All breast surgeries performed between January 2001 and December 2005 were registered. Patients were followed-up by direct observation for at least 30 days under standardized conditions. The main outcome studied was SSI. A case-control analysis was conducted to identify SSI-associated risk factors and to evaluate SSI variations by means of a control chart.

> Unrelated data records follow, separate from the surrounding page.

glucosinolate biosynthesis from homomethionine

Organism: Arabidopsis thaliana
Source: AraCyc 15.0

Identifier: PWY-1187
Pathway class: Glucosinolate Biosynthesis
Linked pathways: L-homomethionine -> L-homomethionine biosynthesis
Evidence: experimental
References: PMID 12049923, 11402209, 19483696, 20303821, 12970475

Summary:
Glucosinolates are nitrogen and sulfur containing secondary metabolites found mainly in the order Capparales, which includes crop plants such as oilseed rape, and the model plant Arabidopsis of the Brassicaceae family. Glucosinolates play an important role in plant defense. They also give the typical sharp taste and odor to many members of the Brassicaceae family such as mustard.

Glucosinolates are derived from amino acids including methionine, phenylalanine and tyrosine, or tryptophan and are grouped into aliphatic, aromatic, and indolic glucosinolates, respectively. Most of our knowledge on glucosinolate metabolism came from studies in Arabidopsis. Arabidopsis accumulates over 30 different glucosinolates, of which the majority are aliphatic glucosinolates derived from chain elongated methionine (range from homomethionine to hexahomomethionine). The profile of these glucosinolates varies a lot among Arabidopsis ecotypes, a result of allelic variation of the genes involved in glucosinolate biosynthesis.

The depicted pathway only illustrates one example of methionine-derived glucosinolates, specifically homomethione-derived (example here is a C3 glucosinolate; C3 referring to the number of methylene groups in the side chain). It should be noted that chain-elongated methiones are converted to their corresponding glucosinolates in a similar fashion.

The conversion of aldoxime to thiohydroximate in glucosinolate biosynthesis involves the incorporation of reduced sulfur. Cysteine was previously suggested to be the sulfur-donor. Recent evidence indicates, however, glutathione is more likely to be the sulfur-donating molecule [PMID 19483696].

Reactions in order:
1. L-homomethionine + 2 oxygen + 2 reduced [NADPH-hemoprotein reductase] => (E)-4-(methylthio)-butanaldoxime + CO2 + 3 H2O + 2 oxidized [NADPH-hemoprotein reductase] (EC 1.14.14; RXN-2206)
   enzyme: AT1G79370.1, encoded by AT1G79370.1; evidence: computational
   enzyme: AT1G58260.1, encoded by AT1G58260.1; evidence: computational
   enzyme: CYP79F1 homomethionine monooxygenase, encoded by AT1G16410.1; located in endoplasmic reticulum; evidence: experimental, PMID 12609033. Note: The Km values for substrates di, tri, tetra, penta, and hexahomomethionine are 34 uM, 37 uM, 194 uM, 216 uM, and 74 uM, respectively.
   enzyme: CYP79F2 homomethionine monooxygenase, encoded by AT1G16400.1; located in endoplasmic reticulum; evidence: experimental, PMID 12609033. Note: The Km for pentahomomethionine is 374 uM. The Km for hexahomomethionine is 26 uM.
2. (E)-4-(methylthio)-butanaldoxime + oxygen + a reduced [NADPH-hemoprotein reductase] => 1-aci-nitro-4-(methylsulfanyl)butane + H2O + an oxidized [NADPH-hemoprotein reductase] (RXN-11414)
   enzyme: CYP83A1 4-methylthiobutanaldoxime monooxygenase, encoded by AT4G13770.1; evidence: experimental, PMID 12970475
3. 1-aci-nitro-4-(methylsulfanyl)butane + glutathione => (E)-1-(glutathione-S-yl)-4-(methylthio)-butylhydroximate + H2O (RXN-11422; spontaneous)
4. (E)-1-(glutathione-S-yl)-4-(methylthio)-butylhydroximate + H2O => (E)-1-(glycylcystein-S-yl)-4-(methylthio)-butylhydroximate + L-glutamate (EC 3.4.19; RXN-11430)
   no enzyme is linked to this step in the database
5. (E)-1-(glycylcystein-S-yl)-4-(methylthio)-butylhydroximate + H2O => 4-(methylthio)butyl-thiohydroximate + L-seryl-glycine (EC 4.4.1; RXN-11438)
   enzyme: (E)-1-(glycylcystein-S-yl)-4-(methylthio)-butylhydroximate C-S lyase, encoded by AT4G28420.2, AT4G28410.1, AT2G24850.1; evidence: computational
   enzyme: alkylthiohydroximate C-S lyase, encoded by AT2G20610.1; evidence: experimental, PMID 14871316
6. UDP-α-D-glucose + 4-(methylthio)butyl-thiohydroximate => H+ + 3-(methylthio)propyl-desulfoglucosinolate + UDP (EC 2.4.1.195; RXN-2208)
   enzyme: N-hydroxythioamide S-β-glucosyltransferase, encoded by UGT74F1 (AT2G43840.2); evidence: computational
   enzyme: UDP-glucose:thiohydroximate S-glucosyltransferase, encoded by AT1G24100.1; evidence: experimental, PMID 15584955
7. 3-(methylthio)propyl-desulfoglucosinolate + 3'-phosphoadenylyl-sulfate => adenosine 3',5'-bisphosphate + H+ + glucoiberverin (EC 2.8.2; RXN-2209)
   enzyme: 3-methylthiopropyl-desulfoglucosinolate sulfotransferase, encoded by AtSOT18 (AT1G74090.1); Km 3-(methylthio)propyl-desulfoglucosinolate 55 µM; evidence: experimental, PMID 15358770. Note: Both AtST5b and AtST5c prefer desulfoglucosinolates derived from chain-elongated methionine. Among the tested substrates, 7-methylthioheptyl-desulfoglucosinolate and 8-methylthiooctyl-desulfoglucosinolate are the two favorite substrates.
   enzyme: 3-methylthiopropyl desulfoglucosinolate sulfotransferase, encoded by AtSOT16 (AT1G74100.1); Km 3-(methylthio)propyl-desulfoglucosinolate 70 µM; evidence: experimental, PMID 19077143
   enzyme: 3-methylthiopropyl-desulfoglucosinolate sulfotransferase, encoded by AtSOT17 (AT1G18590.1); Km 3-(methylthio)propyl-desulfoglucosinolate 88 µM; evidence: experimental, PMID 15358770. Note: Both AtST5b and AtST5c prefer desulfoglucosinolates derived from chain-elongated methionine. Among the tested substrates, 7-methylthioheptyl-desulfoglucosinolate and 8-methylthiooctyl-desulfoglucosinolate are the two favorite substrates.
8. glucoiberverin + oxygen + NADPH + H+ => glucoiberin + NADP+ + H2O (EC 1.14.13; RXN-2221)
   enzyme: monooxygenase, encoded by AT1G63390.1, AT5G07800.1, AT1G62620.1, AT1G63370.1, AT1G12130.1, AT5G61290.1, AT1G12160.1, AT1G62600.1; evidence: computational
   enzyme: 3-methylthiopropylglucosinolate S-oxygenase, encoded by GS-OX1 (AT1G65860.1), GS-OX2 (AT1G62540.1); evidence: experimental, PMID 18799661
   enzyme: AT1G62540.2, encoded by AT1G62540.2; evidence: computational
   enzyme: 3-methylthiopropylglucosinolate, encoded by GS-OX3 (AT1G62560.1); evidence: experimental, PMID 18799661
   enzyme: glucosinolate S-oxygenase, encoded by GS-OX4 (AT1G62570.1); evidence: computational
9. glucoiberin + oxygen + H2O => 3-hydroxypropyl-glucosinolate + methanesulfonate + H+ (EC 1.14.11; RXN-2223)
   enzyme: 3-(methylsulfinyl)propyl-glucosinolate hydroxylase, encoded by AT1G52790.1, AT4G03050.1; evidence: computational
   enzyme: 3-methylsulfinylpropylglucosinolate dioxygenase (hydroxylation), encoded by AOP3 (AT4G03050.2); evidence: experimental, PMID 11251105
10. 3-hydroxypropyl-glucosinolate + sinapoyl-CoA => 3-sinapoyloxypropylglucosinolate + coenzyme A (RXN-11445)
   no enzyme is linked to this step in the database
11. 3-hydroxypropyl-glucosinolate + benzoyl-CoA => glucomalcommin + coenzyme A (RXN-2224)
   no enzyme is linked to this step in the database
   follows step 9
12. glucoiberin + oxygen => H+ + sinigrin + methanesulfonate (EC 1.14.11; RXN-2222)
   enzyme: 3-(methylsulfinyl)propyl-glucosinolate dioxygenase, encoded by AT1G15540.3, AT1G52810.1, AT1G52800.1, AT4G03070.1, AT1G52820.1, AT1G80320.1, AT1G28030.1; evidence: computational
   enzyme: 3-methylsulfinylpropylglucosinolate dioxygenase, encoded by AOP2 (AT4G03060.1); evidence: experimental, PMID 11251105
   follows step 8

Genes (37): CYP79C1, CYP79C2, CYP79F1, CYP79F2, CYP83A1, AT4G28420, AT4G28410, SUR1, TAT3, UGT74F1, UGT74B1, SOT18, SOT16, SOT17, AT1G63390, AT5G07800, AT1G62620, FMO GS-OX1, AT1G63370, AT1G12130, AT5G61290, FMO GS-OX2, AT1G12160, AT1G62600, FMO GS-OX3, FMO GS-OX4, AT1G52790, AOP3, AT1G15540, AT1G52810, AT1G52800, AOP1, AT1G52820, AT1G80320, AOP2, AT1G28030, GGT4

During the study period, a total of 2338 breast cancer surgeries were recorded, and 441 SSIs (18.9%) were diagnosed. SSI frequency varied across the 5-year period, with a sharp decline seen after the introduction of preventive policies. After 2002, 3 out-of-confidence limits of SSIs were observed, 2 related to the use of evacuation systems and 1 associated with a group of rotating residents. Concomitant preoperative chemoradiation (odds ratio [OR]=3.47; 95% confidence interval [CI]=2.51 to 4.80), hematoma (OR=3.05; 95% CI=1.70 to 5.52), age > or = 58 years (OR=1.83; 95% CI=1.27 to 2.65), body mass index > or = 30.8 (OR=1.58; 95% CI=1.14 to 2.18), and duration of surgery > or = 160 minutes (OR=1.73; 95% CI=1.20 to 2.50) were found to be SSI-associated risk factors.


After 5 years of a continuous prospective surveillance program, we were able to decrease the rate of SSIs in patients undergoing breast cancer surgery (from 33.3% in 2000 to 18.9% in 2005), identify SSI-associated risk factors, and improve the quality of care delivered to these patients.